Монах достал из корзины три ломтя черного хлеба и протянул их нормандцу.
– Ешьте! – произнес он устало. Потом, приподняв тяжелый кувшин, налил в кружку воды: – Пейте!
К нему уже тянулись умоляющие руки других, и он больше не обращал внимания на Готье, вполне, впрочем, довольного. Они втроем уселись прямо на землю и по-братски поделили скудный ужин. Катрин съела свой кусок с жадностью, напилась холодной воды и почувствовала себя лучше.
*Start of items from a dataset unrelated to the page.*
Paper: PMC6594622
Gene lists read by software from the paper's tables and supplementary files (Rummagene). Names were converted to human gene symbols, whatever the organism studied; row order is not kept.

Column: pone.0218674.s010.docx-0-Gene
Caption: Top 50 variably expressed NK cells genes according to log2fold change from RNA-sequencing analysis after NK cell exposure to CTV-1 cells.(DOCX)  Click here for additional data file
Genes (47): PNMA2, TSPAN7, GASK1B, ABCC8, SIRPB2, NUPR1, GPR158, PITX1, BHLHE41, HNMT, TUSC3, OGDHL, DZIP1, VNN1, HSPA1A, LGALS2, PGM5, FPR3, ASIC1, CYP27A1, NFAM1, TMSB15A, PLPP3, IRX5, EPHB2, NLRC4, ZIC2, DCSTAMP, PAGE5, FXYD6, LIN28B, RASAL1, ETV4, ALDH1A1, GPNMB, WT1, CYP2S1, ASS1, FLRT2, LYZ, MS4A4A, APOC1, GDF10, STC2, PABPC4L, SLCO2B1, NKAIN4

Column: pone.0218674.s009.docx-0-Gene
Caption: **S3**  Top 50 variably expressed NK cells genes according to log2fold change from RNA-sequencing analysis after NK cell exposure to K562 cells.(DOCX)  Click here for additional data file
Genes (40): SDK2, THNSL2, MAGEC2, SIGLEC15, IGF2BP1, NES, NMU, NSG1, GABRE, MAGEA12, RHAG, A2M, BHLHE41, TMEM171, OLFM4, HBG1, KLHL31, HSPA1A, SIGLEC1, GYPA, ABCB5, FLNC, MAGEB2, SSX1, OR51B5, RGMA, CTCFL, KRT19, PCSK9, KLHL35, UNC45B, SULT1B1, GALNT5, HBE1, HBG2, CCDC3, DLK1, GOLGA8J, SLC47A1, ITGAD

Column: pone.0218674.s011.docx-0-Gene
Caption: S3–**S5**  Top 50 variably expressed NK cells genes according to log2Fold change from RNA-sequencing analysis after NK cell exposure to IL-2.(DOCX)  Click here for additional data file
Genes (43): AS3MT, CDC45, COLEC12, CDT1, GPNMB, IRX5, ALDH1A1, ETV4, TBR1, C3orf52, HNMT, CSF3R, SLCO2B1, SPRY4, CLMB, PTGES, APOC1, CPVL, KCTD16, MS4A4A, MIPOL1, GASK1B, FMN1, ADGRL2, CYP26A1, HSPA1A, ATP6V0D2, FCN1, SOCS2, STC2, HBB, SIRPB2, BCL6B, MS4A7, LIF, NUPR1, NLRP12, VNN1, COXFA4L2, PTGER1, JPH2, MME, MPO
Paper: PMC11392812 (part 2 of 2)
Source: Rummagene, which extracts columns of genes from supplementary tables. Genes are given as human symbols even where the study used another organism, and not in the table's order.

Column: 41587_2023_1977_MOESM3_ESM.xlsx-Supplementary_Datasheet_1-gene
Paper: PMC12765315
Source: Rummagene, which extracts columns of genes from supplementary tables. Genes are given as human symbols even where the study used another organism, and not in the table's order.

Column: 12891_2025_Article_9370.nxml-Table_2-Seg; 12891_2025_Article_9370.nxml-Table_3-Seg
Genes (5): C3, C4A, C5, C6, C7
Genes (461): ABCB10 ABCB7 ABCF1 ACAD9 ACTA1 ACTB ACTG1 ACTN1 ACTN4 ADAR AFG3L2 AGK AHNAK AIMP1 AKAP1 AKAP9 ALB ALYREF ANXA1 APOO APTX ASCC3 ATAD1 ATAD3A ATAD3B ATP1A1 ATP2A2 ATP5F1A ATP5F1B ATP5F1C ATP5F1D ATP5PB ATP5PD ATP5PO ATXN2L BAG6 BANF1 BAX BCLAF1 BCS1L BRIX1 C1QBP CALM3 CANX CAPRIN1 CC2D1A CCDC127 CCDC51 CDC5L CHAF1A CHCHD3 CHD4 CKAP4 CKAP5 CLTC COX4I1 CUX1 CYB5B CYB5R1 CYB5R3 CYC1 DAP3 DARS1 DDOST DDX1 DDX17 DDX18 DDX21 DDX27 DDX3X DDX5 DDX52 DEK DHODH DHX15 DHX30 DHX36 DHX9 DLAT DNAJC11 DNAJC9 DST ECSIT EEF1A1 EEF2 EFTUD2 EIF2S1 EIF4G1 EIF5B ELAVL1 ELAVL2 EPRS1 EZR FAM120A FAM162A FBL FKBP8 FLNA FUS FXR1 FXR2 G3BP1 G3BP2 GADD45GIP1 GK3 GNAI3 GPD2 GRWD1 H1-10 H1-2 H2AC12 H2AJ H2AX H2BC13 H2BC21 H2BC5 H3C1 H4C14 H4C3 HADHA HEATR1 HK1 HK2 HNRNPA0 HNRNPA1 HNRNPA2B1 HNRNPA3 HNRNPAB HNRNPC HNRNPDL HNRNPF HNRNPH1 HNRNPH3 HNRNPK HNRNPL HNRNPM HNRNPR HNRNPU HNRNPUL1 HNRNPUL2 HSD17B4 HSP90AA1 HSP90AB1 HSP90B1 HSPA1A HSPA1B HSPA5 HSPA8 HSPA9 HSPD1 IARS1 IGF2BP1 IGF2BP2 IGF2BP3 ILF2 ILF3 IMMT KARS1 KHSRP KIF14 KPNB1 KTN1 KYAT3 LARP1 LARS1 LAS1L LETM1 LIG3 LMNA LMNB1 LMNB2 LRPPRC LRRC59 LUC7L2 MACF1 MATR3 MAVS MCU MDC1 MFN2 MGST3 MKI67 MOV10 MPV17L2 MRPL1 MRPL11 MRPL12 MRPL13 MRPL15 MRPL18 MRPL19 MRPL22 MRPL23 MRPL24 MRPL28 MRPL3 MRPL37 MRPL38 MRPL39 MRPL4 MRPL40 MRPL43 MRPL44 MRPL46 MRPL47 MRPL48 MRPL49 MRPL9 MRPS22 MRPS28 MRS2 MRTO4 MT-CO2 MT-ND5 MTARC1 MTCH1 MTCH2 MTDH MTFP1 MTX1 MTX2 MYBBP1A MYH10 MYH9 MYL12B MYL6 MYO19 MYO1B MYO1C NDUFA10 NDUFA12 NDUFA13 NDUFA8 NDUFA9 NDUFAF1 NDUFAF4 NDUFB10 NDUFB5 NDUFB6 NDUFB8 NDUFS1 NDUFS2 NDUFS3 NDUFS4 NDUFS7 NDUFS8 NDUFV1 NDUFV2 NDUFV3 NME1 NME3 NNT NONO NOP2 NOP56 NPM1 NSUN2 NUCLEOLIN NUFIP2 NUMA1 NUP210 OCIAD1 OXA1L PABPC1 PABPC4 PARP1 PARP2 PCBP2 PCNT PDCD11 PDHA1 PDHB PGAM5 PHB1 PHB2 PKM PLEC POLRMT PPP1CC PRKDC PRPF19 PRPF8 PRRC2C PSPC1 PTBP1 PTCD3 PTRH2 PURA PWP2 RAD50 RALY RARS1 RBM14 RBM39 RBMX RDH13 RFC1 RHOT1 RHOT2 RIF1 RMDN3 RMND1 RPA1 RPA2 RPL10 RPL10A RPL11 RPL12 RPL13 RPL13A RPL14 RPL15 RPL17 RPL18 RPL18A RPL19 RPL21 RPL22 RPL23 RPL23A RPL24 RPL26L1 RPL27 RPL27A RPL3 RPL30 RPL31 RPL32 RPL35 RPL4 RPL5 RPL6 RPL7 RPL7A RPL8 RPL9 RPLP0 RPLP2 RPN1 RPN2 RPS10 RPS11 RPS13 RPS14 RPS15 RPS16 RPS17 RPS18 RPS19 RPS2 RPS20 RPS23 RPS24 RPS25 RPS3 RPS3A RPS4X RPS5 RPS6 RPS7 RPS8 RPS9 RRBP1 RSL1D1 SAMM50 SDHA SDHB SEC22B SF3A1 SF3B3 SFPQ SFXN1 SFXN4 SLC25A1 SLC25A11 SLC25A12 SLC25A13 SLC25A15 SLC25A22 SLC25A24 SLC25A3 SLC25A4 SLC25A5 SLC25A6 SMARCA4 SMARCA5 SMC1A SMC3 SNRNP200 SNRPB SPTAN1 SPTBN1 SRRM2 SRSF1 SRSF3 SRSF5 SRSF7 SRSF9 SSB SSBP1 SSR1 SSR4 SSRP1 STAU1 STOML2 SUPT16H SYNCRIP TBL3 TFAM THRAP3 TIMM17B TIMM23 TIMM50 TMEM126A TMEM65 TMEM70 TMPO TNPO1 TOMM22 TOMM40 TOMM70 TOP1 TOP2A TOP2B TOR1AIP1 TPM1 TRA2B TRIM28 TRIP12 TTN TUBA1B TUBB TUBB4B U2AF2 UBA52 UBB UBC UBTF UPF1 UQCC1 UQCRC1 UQCRC2 UQCRFS1 USP10 VAPA VAPB VCP VDAC1 VDAC2 VDAC3 VIM VPS13C WDR43 XRCC1 XRCC5 XRCC6 YBX1 YBX3 YME1L1 ZC3HAV1 ZNF66
Column: mmc2.xlsx-ADP-ribosylated_interactome-Unnamed_1

Genes (86): ADAR ATAD3A ATP5F1A CHD4 CKAP5 CLTC CPSF1 CUX1 DDX17 DDX21 DDX3X DDX56 DHX30 DHX9 DNMT1 GTPBP4 H1-4 HEATR1 HK1 HNRNPA2B1 HNRNPM HNRNPR HNRNPU HSPA5 IARS1 KIF14 KIF4A KPNB1 LIG3 LMNA LMNB1 LMNB2 LRPPRC MATR3 MDC1 MKI67 MYBBP1A NOL11 NONO NOP2 NOP56 NOP58 NUCLEOLIN NUMA1 NUP205 NUP210 PARP1 PBRM1 PDCD11 PELP1 PNN POLR2A PRKDC PRPF8 RIF1 SAFB SF3A1 SF3B1 SF3B2 SF3B3 SFPQ SLC25A13 SMARCA4 SMARCA5 SMARCC1 SMC1A SMC3 SNRNP200 SPTAN1 SPTBN1 SRSF6 SUPT16H SUPT6H SYNCRIP TIMELESS TMPO TOP1 TOP2A TOP2B TPR UTP20 VIM XRCC1 XRCC5 XRCC6 ZNF326
Column: mmc2.xlsx-ADP-ribosylated_interactome-Unnamed_2
Paper: PMC13782558
Source: Rummagene, which extracts columns of genes from supplementary tables. Genes are given as human symbols even where the study used another organism, and not in the table's order.

Column: 41420_2026_3278_MOESM2_ESM.pdf-0-Primer_Name
Genes (9): GAPDH, H1-5, H2AC7, H2AC6, H2BC7, H2BC6, H2AC20, H2AC21, H3C1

По крайней мере, в желудке больше не екало, и прекратились спазмы, вызванные то ли страхом, то ли голодом. К ней возвращались силы: молодое здоровое тело встрепенулось, а на щеки вернулся румянец. Сидящая рядом Сара уже начала дремать. Она проглотила свой кусок слишком быстро, будто не ела несколько дней подряд, и ее тут же разморило. Что до Готье, то он устроился чуть поодаль, рядом с худым оборванцем, чьи лохмотья были когда-то красного цвета. Ел дровосек не торопясь, как человек, который знает цену каждому куску. Время от времени он перекидывался парой слов с соседом.
Со своего места Катрин могла слышать почти весь разговор. Человек в красных лохмотьях глядел на огромного нормандца с нескрываемым восхищением. Вначале Готье лениво отмахивался от его вопросов, но затем оборванец спросил в лоб:
– Ты откуда? Я тебя в городе никогда не видел. Сам я из Шазе, есть неподалеку такая деревня.
С Готье мигом слетело равнодушие, и он оглядел своего соседа с интересом.
– Из Шазе? Что рядом с Сен-Обен-де-Буа?
– Ты там бывал?
– Нет. Но у себя в Нормандии я знал одну девчонку, она была из ваших мест. Англичане, разграбив деревню, взяли ее в свой обоз, потому что она была красивая. Так она и шла за ними с другими шлюхами, но ей было так страшно, что она немного свихнулась. У нее появилась навязчивая идея – хотела непременно вернуться домой. И как-то ночью попыталась бежать, а один из лучников выстрелил ей вдогонку. Я нашел ее на заре у большого дуба, из плеча у нее торчала стрела. Я, понятно, унес ее в свою хижину и стал лечить, но было слишком поздно. Она умерла на следующую ночь, у меня на руках. Звали ее Коломб… Бедняжка! Мало ей оставалось жить, но весь день, умирая, она без умолку говорила о своем Шазе… «Несколько домишек под бескрайним небом, – говорила она, – а вокруг бесконечные поля».
– Сейчас остались только поля и небо, – прошептал с горечью человек в красном, – да еще остатки почерневших стен. Англичане сожгли эту крохотную деревушку, которая посмела хранить верность королю Карлу и считать Жанну – Орлеанскую Деву святой. Мои родители погибли в пламени пожара, но я знаю, что Шазе возродится из праха и что я обязательно вернусь туда.
Катрин слушала с возрастающим интересом. С момента ухода из Лувьера она задавалась вопросом, какой была прошлая жизнь Готье. Рассказанная им история немного приоткрывала покров тайны, окутывавшей ее необычного спутника, и усиливала симпатию, которую она ощутила инстинктивно. В нем угадывалось врожденное благородство, истинное великодушие. Она сама могла в этом убедиться, увидев, как он ринулся на помощь нормандским прачкам. И она легко могла представить, как нежно он ухаживал за умирающей девушкой, приняв ее последний вздох и облегчив предсмертные страдания. Сара могла говорить что угодно: этому странному человеку можно было доверять. Он был надежен и чрезвычайно привлекателен.